RFP Scout: an AI bid-qualification pipeline.
Built for Max Cacchione's custom-software consultancy, which wins its work through public-sector and healthcare RFPs. Every morning two n8n workflows read every digest and feed, score each opportunity against the firm's own bid rubric, and hand the team a ranked sheet with the reasoning written out.
See it run
The Problem
Finding the right bids meant someone reading four daily email digests (BidBanana, RFPMart, eVA Virginia and Periscope S2G) plus hundreds of RSS listings every morning, opening each notice and deciding by gut whether it was worth a bid. Good opportunities were missed, and hours went into notices that were never a fit: federal work the firm can't bid on, K-12 districts it avoids, license renewals, and projects far below its minimum deal size.
How it works
The email scanner polls Gmail for the four digests. Digests are free text listing 5 to 20 opportunities each, so one AI pass does two jobs at once: it pulls every opportunity out of the email as structured JSON (buyer, title, RFP number, link, due date, value) and scores each one. Duplicates are dropped against the sheet by link, or by title when a digest has no link.

The feed scanner runs daily at 7 AM Eastern across eight category feeds, about 400 listings a run. Each listing is normalized first: RFP number, state, budget and deadline are parsed out of the title, and obvious problems like RFIs and license renewals are pre-flagged before the model sees them. New listings are scored in batches of five with a pause between batches to stay inside API rate limits.
The scoring model
The prompt encodes the firm's own fit check, not a generic “is this relevant?” question. Hard filters force an automatic Skip, with the reason named: federal procurement, passed deadlines, hardware, website-only work, IT support only, RFIs, renewals and sole-source notices. Everything else gets a 100-point weighted score across project type, industry, deal size, scope fit, competition, delivery risk, strategic value and pricing, plus a verdict and a rationale that shows the sub-scores, so any number can be checked in seconds. When a notice doesn't state a budget, the model estimates one from industry price anchors.
The feedback loop
The sheet has a Feedback column only the client's team writes in: “website-only, skip these”, “under our floor”. On every run, the latest 25 notes are fed back into the prompt as examples of the team's judgment. Scoring keeps moving toward how the partners actually decide, and nobody has to edit a prompt to get there.

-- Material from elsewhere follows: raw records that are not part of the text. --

Organism: Homo sapiens
Source: Enrichr library lncHUB lncRNA Co-Expression
Set type: genes whose expression correlates most with the named gene across public RNA-seq samples
Resource: https://amp.pharm.mssm.edu/lnchub/

Genes (100):
- AHNAK2 (AHNAK nucleoprotein 2)
- ANXA8 (annexin A8)
- BNC1 (basonuclin zinc finger protein 1)
- BRMS1 (BRMS1 transcriptional repressor and anoikis regulator)
- CALML3 (calmodulin like 3)
- CATSPER3 (cation channel sperm associated 3)
- CDH3 (cadherin 3)
- CEACAM19 (CEA cell adhesion molecule 19)
- CENPP (centromere protein P)
- CFAP251 (cilia and flagella associated protein 251)
- CIMAP1B (ciliary microtubule associated protein 1B)
- CLCA2 (chloride channel accessory 2)
- CLTB (clathrin light chain B)
- CNGB1 (cyclic nucleotide gated channel subunit beta 1)
- CNOT12 (CCR4-NOT transcription complex subunit 12)
- COL17A1 (collagen type XVII alpha 1 chain)
- DNAH17 (dynein axonemal heavy chain 17)
- DSC2 (desmocollin 2)
- DSC3 (desmocollin 3)
- DSG1 (desmoglein 1)
- DSG3 (desmoglein 3)
- DSP (desmoplakin)
- EDARADD (EDAR associated via death domain)
- EIF2S1 (eukaryotic translation initiation factor 2 subunit alpha)
- FABP5 (fatty acid binding protein 5)
- FADD (Fas associated via death domain)
- FAT2 (FAT atypical cadherin 2)
- FOSL1 (FOS like 1, AP-1 transcription factor subunit)
- FOXN1 (forkhead box N1)
- FSCN1 (fascin actin-bundling protein 1)
- GJB2 (gap junction protein beta 2)
- GJB3 (gap junction protein beta 3)
- GJB4 (gap junction protein beta 4)
- GJB5 (gap junction protein beta 5)
- GJB6 (gap junction protein beta 6)
- GNA15 (G protein subunit alpha 15)
- GPR68 (G protein-coupled receptor 68)
- HMSD (histocompatibility minor serpin domain containing)
- HRAS (HRas proto-oncogene, GTPase)
- HTR7 (5-hydroxytryptamine receptor 7)
- IL1R2 (interleukin 1 receptor type 2)
- IL20RB (interleukin 20 receptor subunit beta)
- IPPK (inositol-pentakisphosphate 2-kinase)
- IRF6 (interferon regulatory factor 6)
- ITGA6 (integrin subunit alpha 6)
- KCNK7 (potassium two pore domain channel subfamily K member 7)
- KCTD11 (potassium channel tetramerization domain containing 11)
- KLC3 (kinesin light chain 3)
- KLK9 (kallikrein related peptidase 9)
- KREMEN2 (kringle containing transmembrane protein 2)
- KRT14 (keratin 14)
- KRT16 (keratin 16)
- KRT32 (keratin 32)
- KRT5 (keratin 5)
- KRT6A (keratin 6A)
- KRT6B (keratin 6B)
- KRT6C (keratin 6C)
- KRT74 (keratin 74)
- KRT75 (keratin 75)
- LGALS7 (galectin 7)
- LTB4R2 (leukotriene B4 receptor 2)
- LY6D (lymphocyte antigen 6 family member D)
- LYLDT1 (lysosomal-lipid droplet tether 1)
- MEAK7 (MTOR associated protein MEAK7)
- NIPAL4 (NIPA like domain containing 4)
- NOD2 (nucleotide binding oligomerization domain containing 2)
- NUDT1 (nudix hydrolase 1)
- OR4L1 (olfactory receptor family 4 subfamily L member 1)
- OR6P1 (olfactory receptor family 6 subfamily P member 1)
- PKP1 (plakophilin 1)
- PKP3 (plakophilin 3)
- PLEK2 (pleckstrin 2)
- PTGFRN (prostaglandin F2 receptor inhibitor)
- PTTG2 (pituitary tumor-transforming 2)
- PYCARD (PYD and CARD domain containing)
- RAB42 (RAB42, member RAS oncogene family)
- RANGAP1 (Ran GTPase activating protein 1)
- RHOD (ras homolog family member D)
- RIN1 (Ras and Rab interactor 1)
- RNASE7 (ribonuclease A family member 7)
- RPS6KA4 (ribosomal protein S6 kinase A4)
- SACK1A (scaffolding CK1 anchoring protein A)
- SACK1B (scaffolding CK1 anchoring protein B)
- SACK1G (scaffolding CK1 anchoring protein G)
- SDR9C7 (short chain dehydrogenase/reductase family 9C member 7)
- SERPINB5 (serpin family B member 5)
- SFN (stratifin)
- SH2D7 (SH2 domain containing 7)
- SPATA19 (spermatogenesis associated 19)
- SULF2 (sulfatase 2)
- TCAF2 (TRPM8 channel associated factor 2)
- TCAF2C (TRPM8 channel associated factor 2C)
- TENM2 (teneurin transmembrane protein 2)
- TGFBI (transforming growth factor beta induced)
- TM4SF19-DYNLT2B (TM4SF19-DYNLT2B readthrough (NMD candidate))
- TP53AIP1 (tumor protein p53 regulated apoptosis inducing protein 1)
- TP73 (tumor protein p73)
- TRAF2 (TNF receptor associated factor 2)
- TUBA4A (tubulin alpha 4a)
- TYMP (thymidine phosphorylase)

Gene list: LINC01523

Problems worth knowing about
Rows multiplied by the sheet
Reading the sheet inside a per-item flow ran the read once per item, so N listings times M rows came out the other side. The fix was collapsing to a single trigger item before the read and pulling the original listings back by node reference afterwards.
Batches that lost data
Running 400+ listings through a batch loop dropped AI results until each response was re-joined to its original listing by position from a stashed copy, instead of trusting what flowed out of the HTTP node.
Cloud platform limits
n8n Cloud blocks environment variables, so the API key moved into a credential. Long runs also outlive the 100-second webhook limit, so production uses a scheduled trigger and testing uses a capped webhook.
Free-text digests
Each email service formats its digest differently. Rather than a parser per sender, the text is extracted once and the model returns every opportunity in one JSON response, which kept a fourth and fifth source cheap to add.
Where it landed
~400 Listings read a day5 Sources, one sheet249 Opportunities scored at go-live25 Feedback notes in every prompt
Every source is read before the team starts work. Federal, K-12, renewals and under-floor deals are filtered with the reason written down, so nobody re-reads them, and the scoring learns from the team's notes without prompt edits. It shipped ahead of a hard deadline.